Bref, ils n'ont pas tranché dans le vif. Tous les problèmes réellement structurels sont éludés : le montant des pensions, les régimes spéciaux, celui des fonctionnaires, l'âge légal, etc. Et s'agissant du financement, ils vont au plus facile : on taxe, et l'on taxe en priorité les entreprises - en ajoutant à leurs charges le financement de la prise en compte de la pénibilité - en échange d'une vague promesse d'une baisse du coût du travail. Voilà ce que Jean-Marc Ayrault appelle "une réforme responsable". C'est plutôt une "victoire du syndicalisme combatif", selon les termes du secrétaire général de la CFDT, principal bénéficiaire de l'opération. François Hollande et son gouvernement ont manqué l'occasion de faire la preuve de leur résolution réformatrice à l'heure où le président de la République est l'objet de nouvelles mises en garde, la plus récente venant du commissaire européen chargé des Affaires économiques.
La fermeté de Hollande, elle ne s'exerce que sur des sujets à moindre risque, relativement indifférents à l'opinion, des sujets à forte valeur ajoutée théâtrale. Il est bon sur ce terrain-là. Partir en guerre contre Bachar el-Assad, c'est pour l'essentiel de la posture.
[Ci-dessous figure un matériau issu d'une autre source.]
C_symbiosum (DriesClose/Validation-PaRMMoSaHN): linoleate biosynthesis II (animals)
Organism: an organism or community that the file does not name
33 reactions.

reaction | equation | compartment | EC | gene rule | PMID
rxn00873_c0: Butanoate:CoA ligase (AMP-forming) | ATP + CoA + Butyrate -> PPi + H+ + AMP + Butyryl-CoA | cytosol | 6.2.1.3 | - | -
rxn00947_c0: Palmitate:CoA ligase (AMP-forming) | ATP + CoA + Palmitate -> PPi + H+ + AMP + Palmitoyl-CoA | cytosol | 6.2.1.3 | - | -
rxn05247_c0: FACOAL140(ISO) | ATP + CoA + fa1 -> PPi + AMP + fa1coa | cytosol | 6.2.1.3 | - | -
rxn05248_c0: FACOAL150(anteiso) | ATP + CoA + fa4 -> PPi + AMP + fa4coa | cytosol | 6.2.1.3 | - | -
rxn05249_c0: FACOAL150(ISO) | ATP + CoA + fa3 -> PPi + AMP + fa3coa | cytosol | 6.2.1.3 | - | -
rxn05250_c0: FACOAL160(ISO) | ATP + CoA + fa6 -> PPi + AMP + fa6coa | cytosol | 6.2.1.3 | - | -
rxn05251_c0: FACOAL170(anteiso) | ATP + CoA + fa12 -> PPi + AMP + fa12coa | cytosol | 6.2.1.3 | - | -
rxn05252_c0: FACOAL170(ISO) | ATP + CoA + fa11 -> PPi + AMP + fa11coa | cytosol | 6.2.1.3 | - | -
rxn05736_c0: acyl-coenzyme A ligase | ATP + CoA + Myristic acid -> PPi + H+ + AMP + Myristoyl-CoA | cytosol | 6.2.1.3 | - | -
rxn08448_c0: fatty-acid-CoA ligase (decanoate transport via vectoral Co-A coupling) | ATP [cytosol] + CoA [cytosol] + H+ [extracellular space] + Decanoate [extracellular space] -> PPi [cytosol] + 2 H+ [cytosol] + AMP [cytosol] + Decanoyl-CoA [cytosol] | several | 6.2.1.3 | - | -
rxn08449_c0: fatty-acid-CoA ligase (dodecanoate transport via vectoral Co-A coupling) | ATP [cytosol] + CoA [cytosol] + H+ [extracellular space] + ddca [extracellular space] -> PPi [cytosol] + 2 H+ [cytosol] + AMP [cytosol] + Lauroyl-CoA [cytosol] | several | 6.2.1.3 | - | -
rxn08450_c0: fatty-acid-CoA ligase (tetradecanoate transport via vectoral Co-A coupling) | ATP [cytosol] + CoA [cytosol] + H+ [extracellular space] + Myristic acid [extracellular space] -> PPi [cytosol] + 2 H+ [cytosol] + AMP [cytosol] + Myristoyl-CoA [cytosol] | several | 6.2.1.3 | - | -
rxn08451_c0: fatty-acid-CoA ligase (tetradecenoate transport via vectoral Co-A coupling) | ATP [cytosol] + CoA [cytosol] + H+ [extracellular space] + tetradecenoate [extracellular space] -> PPi [cytosol] + H+ [cytosol] + AMP [cytosol] + Tetradecenoyl-CoA [cytosol] | several | 6.2.1.3 | - | -
rxn08452_c0: fatty-acid-CoA ligase (hexadecanoate transport via vectoral Co-A coupling) | ATP [cytosol] + CoA [cytosol] + H+ [extracellular space] + Palmitate [extracellular space] -> PPi [cytosol] + 2 H+ [cytosol] + AMP [cytosol] + Palmitoyl-CoA [cytosol] | several | 6.2.1.3 | - | -
rxn08453_c0: fatty-acid-CoA ligase (hexadecenoate transport via vectoral Co-A coupling) | ATP [cytosol] + CoA [cytosol] + H+ [extracellular space] + hexadecenoate [extracellular space] -> PPi [cytosol] + H+ [cytosol] + AMP [cytosol] + Hexadecenoyl-CoA [cytosol] | several | 6.2.1.3 | - | -
rxn08454_c0: fatty-acid-CoA ligase (octadecanoate transport via vectoral Co-A coupling) | ATP [cytosol] + CoA [cytosol] + H+ [extracellular space] + ocdca [extracellular space] -> PPi [cytosol] + 2 H+ [cytosol] + AMP [cytosol] + strcoa [cytosol] | several | 6.2.1.3 | - | -
rxn08455_c0: fatty-acid-CoA ligase (octadecenoate transport via vectoral Co-A coupling) | ATP [cytosol] + CoA [cytosol] + H+ [extracellular space] + octadecenoate [extracellular space] -> PPi [cytosol] + H+ [cytosol] + AMP [cytosol] + Octadecenoyl-CoA [cytosol] | several | 6.2.1.3 | - | -
rxn08456_c0: fatty-acid-CoA ligase (hexanoate transport via vectoral Co-A coupling) | ATP [cytosol] + CoA [cytosol] + H+ [extracellular space] + Hexanoate [extracellular space] -> PPi [cytosol] + 2 H+ [cytosol] + AMP [cytosol] + Hexanoyl-CoA [cytosol] | several | 6.2.1.3 | - | -
rxn08457_c0: fatty-acid-CoA ligase (octanoate transport via vectoral Co-A coupling) | ATP [cytosol] + CoA [cytosol] + H+ [extracellular space] + octanoate [extracellular space] -> PPi [cytosol] + 2 H+ [cytosol] + AMP [cytosol] + Octanoyl-CoA [cytosol] | several | 6.2.1.3 | - | -
rxn09444_c0: octanoyl-CoA ligase | ATP + CoA + octanoate -> PPi + H+ + AMP + Octanoyl-CoA | cytosol | 6.2.1.3 | - | -
rxn09447_c0: fatty-acid--CoA ligase (octadecynoate) | ATP + CoA + octadecynoate -> PPi + AMP + Octadecynoyl-CoA | cytosol | 6.2.1.3 | - | -
rxn09449_c0: acyl-coenzyme A ligase | ATP + CoA + ocdca -> PPi + H+ + AMP + strcoa | cytosol | 6.2.1.3 | - | -
rxn09452_c0: acyl-coenzyme A ligase | ATP + CoA + ddca -> PPi + H+ + AMP + Lauroyl-CoA | cytosol | 6.2.1.3 | - | -
rxn09453_c0: fatty-acid--CoA ligase (decanoate), peroxisomal | ATP + CoA + Decanoate -> PPi + H+ + AMP + Decanoyl-CoA | cytosol | 6.2.1.3 | - | -
rxn10019_c0: fatty-acid--CoA ligase (Iso-C16:1) | ATP + CoA + Fatty acid (Iso-C16:1) <-> PPi + H+ + AMP + Iso-C16:1 CoA | cytosol | 6.2.1.3 | - | -
rxn10020_c0: fatty-acid--CoA ligase (anteiso-C17:1) | ATP + CoA + Fatty acid (Anteiso-C17:1) <-> PPi + H+ + AMP + Anteiso-C17:1 CoA | cytosol | 6.2.1.3 | - | -
rxn10021_c0: fatty-acid--CoA ligase (Iso-C17:1) | ATP + CoA + Fatty acid (Iso-C17:1) <-> PPi + H+ + AMP + Iso-C17:1 CoA | cytosol | 6.2.1.3 | - | -
rxn10404_c0: fatty-acid--CoA ligase (Iso-C14:0) | ATP + CoA + fa1 -> PPi + AMP + Iso-C14:0 CoA | cytosol | 6.2.1.3 | - | -
rxn10405_c0: fatty-acid--CoA ligase (anteiso-C15:0) | ATP + CoA + fa4 -> PPi + AMP + Anteiso-C15:0 CoA | cytosol | 6.2.1.3 | - | -
rxn10406_c0: fatty-acid--CoA ligase (Iso-C15:0) | ATP + CoA + fa3 -> PPi + AMP + Iso-C15:0 CoA | cytosol | 6.2.1.3 | - | -
rxn10407_c0: fatty-acid--CoA ligase (Iso-C16:0) | ATP + CoA + fa6 -> PPi + AMP + Iso-C16:0 CoA | cytosol | 6.2.1.3 | - | -
rxn10409_c0: fatty-acid--CoA ligase (Iso-C17:0) | ATP + CoA + fa11 -> PPi + AMP + Iso-C17:0 CoA | cytosol | 6.2.1.3 | - | -
rxn12282_c0: acyl coa transferase (c18:1(c9)) | ATP + CoA + Oleate -> PPi + H+ + AMP + cis-octadec-9-enoyl-coa | cytosol | 6.2.1.3 | - | -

Cela ne coûte ni beaucoup d'argent ni beaucoup de voix électorales. Les retraites, c'est autre chose.

Le virus de l'utopie

On lit désormais très clairement dans la stratégie et la méthode du président. Le discours de la réforme est très au point et très ambitieux. Écoutez-le : ce n'est pas d'une mince réforme qu'il s'agit et elle va demander du temps. Suivez mon regard : il va bien falloir deux quinquennats. Objectif : préparer la France de 2025. Martine Aubry, mardi dans Le Monde, apportait sa contribution à la définition du rêve : "Vers une nouvelle renaissance", écrit-elle, ajoutant : "Nous avons la responsabilité de faire émerger un autre monde." L'incorrigible virus de l'utopie socialiste, au mépris de la réalité, en dépit de l'expérience et comme si le reste du monde n'existait pas ! Elle nous livre un excellent plaidoyer, touchant, adolescent, un chant d'espoir où pas un instant il n'est question des conditions propres à réaliser cet espoir et de son coût et de sa faisabilité. Elle qui a prétention à gouverner, et qui l'a fait ! 
Elle dit encore : "L'heure n'est plus au rafistolage." Or, que voit-on ? La réforme des retraites n'est-elle pas purement et simplement un rafistolage ? Une parole grandiloquente, emphatique, et animée sans doute d'intentions sincères lorsqu'elle est prononcée. Et dans l'action : l'à-peu-près, la faiblesse, la peur, l'insignifiance. Ainsi sont-ils faits.